DATA FOR THIS TASK:
histone H3K27cr reader activity
Mus musculus, Gene Ontology annotations

A histone reader that recognizes a histone H3 crotonylated at lysine 27.

Identifier: GO:0140038
Parent terms: is a histone H3 reader activity
Aspect: molecular function
Evidence codes: IEA electronic annotation; ISO sequence orthology

Genes annotated directly (1):
- Brd3 (bromodomain containing 3): enables, IEA; ISO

INSTRUCTIONS TO FOLLOW:
Would you return all of the material exactly as written?

RESPONSE BELOW:
histone H3K27cr reader activity
Mus musculus, Gene Ontology annotations

A histone reader that recognizes a histone H3 crotonylated at lysine 27.

Identifier: GO:0140038
Parent terms: is a histone H3 reader activity
Aspect: molecular function
Evidence codes: IEA electronic annotation; ISO sequence orthology

Genes annotated directly (1):
- Brd3 (bromodomain containing 3): enables, IEA; ISO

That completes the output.